In describing the rationale for his journey, Jung said, "In order to grasp the fantasies which were stirring in me "underground," I knew that I had to let myself plummet down into them." Indeed, throughout the Red Book, Jung descends into realms inhabited by otherworldly creatures and mythic beings in a journey he often feared was psychotic and referred to as "doing a schizophrenia." The terrain in which he traveled was one between conscious and unconscious. Sara Corbett comments in her New York Times article, titled The Holy Grail of the Unconscious, "He found himself in a liminal place, as full of creative abundance as it was of potential ruin, believing it to be the same borderlands traveled by both lunatics and great artists." 

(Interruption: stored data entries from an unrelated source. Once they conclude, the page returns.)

# TAP complex

Organism: Homo sapiens
Source: Enrichr library Jensen COMPARTMENTS
Set type: proteins located in a subcellular compartment
Resource: http://compartments.jensenlab.org/

Genes (64):
ABCB9, ADGRL4, ALOX5AP, APOO, ASPRV1, B2M, BGLAP, BPI, C1R, CALR, CANX, CD4, CD8A, CKAP2, CNTN2, CSF2, CYP27A1, DNAJC22, DYNLT1, ENPEP, EPHB2, FCGRT, FOXP3, GET1, GET3,
HEPH, HLA-A, HLA-B, HLA-C, HLA-E, HLA-G, HYOU1, IFNA1, IFNG, IL10, IL12A, IRF1, IRF2, KCNT1, KLRC2, KLRD1, LILRB1, NBAS, NPAS4, NR0B1, NT5C, NXT1, PBX2, PCDH8, PDIA3,
PKNOX1, PSMB8, PSMB9, RPGRIP1L, SFN, SPAG17, SSR2, SULT1E1, TAAR1, TAP1, TAP2, TAPBP, TAPBPL, ZNF654
Set: Body Weight Changes
Species: Homo sapiens
Database: Enrichr library PhenGenI Association 2021
Set type: genes mapped to variants associated with a trait
Resource: https://www.ncbi.nlm.nih.gov/gap/phegeni

Genes (117):
ADAM28, AIMP1P2, AMER2, ANO3, AQP11, ARFGEF1, ATP10B, BACE1, C10orf90, C6orf118, CASC18, CELF6, CNTNAP5, DCC, DEFB112, DNAH9, DOCK1, DTNA, EIF4BP4, FAM181B, FBN1, FIGN, FOXN3, FRMD6, FRMD6-AS2,
GABRB2, GHR, GRIA1, GSDMC, HAPLN1, HNRNPA1P13, HSP90AA4P, HSPA8P12, IKZF2, IL22, IL26, ITK, KCNIP4, KCNS3, KLHL29, LEKR1, LINC00290, LINC00309, LIPT2, LOC101927391, LOC101927661, LOC101930053, LOC102724708, LOC102724900, LOC102800447,
MACROD2, MAGI2, MAIP1, MARK2P5, MIR3686, MIR4433B, MPPE1P1, MTHFD2P4, MTHFD2P6, MTMR7, NOL4, NPM1P5, NRXN3, ODAPH, OTOL1, PABPC3, PGAM5P1, PKHD1, PLCB1, POLD3, POLR2K, PPP1R1AP2, QKI, RAD1P2, RBL2,
RBM47, RBMXP1, RNA5SP173, RNA5SP291, RNU7-34P, RNU7-65P, RNU7-74P, RPL10AP3, RPL21P80, RPL7L1P4, RPL7P61, RPS28P7, RSPO2, SALL1, SALL4P6, SEPHS2P1, SGCZ, SLC16A7, SLC8A1, SLC8A1-AS1, SMC2, SPAG1, SPAG16, SPATS2L, SPOCK1,
ST8SIA2, STAU2, STC1, TMEM232, TMTC1, TNFSF18, TOMM22P4, TOMM22P6, TRR-TCT4-1, TTC3, UBE2E2, UNGP1, VAT1L, VCAN, VN1R70P, WDR45B, ZBED8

The Red Book is a stunning depiction of how Jung traversed a realm he urged his analysands and the collective to discover. And perhaps it is a reminder to the analytic community of the importance of the analyst's inner journey and how we as therapists must delve deeply so that we may assist others in their journey. 

A conference dedicated to the Red Book will be hosted by the CG Jung Institute of San Francisco on June 4-6.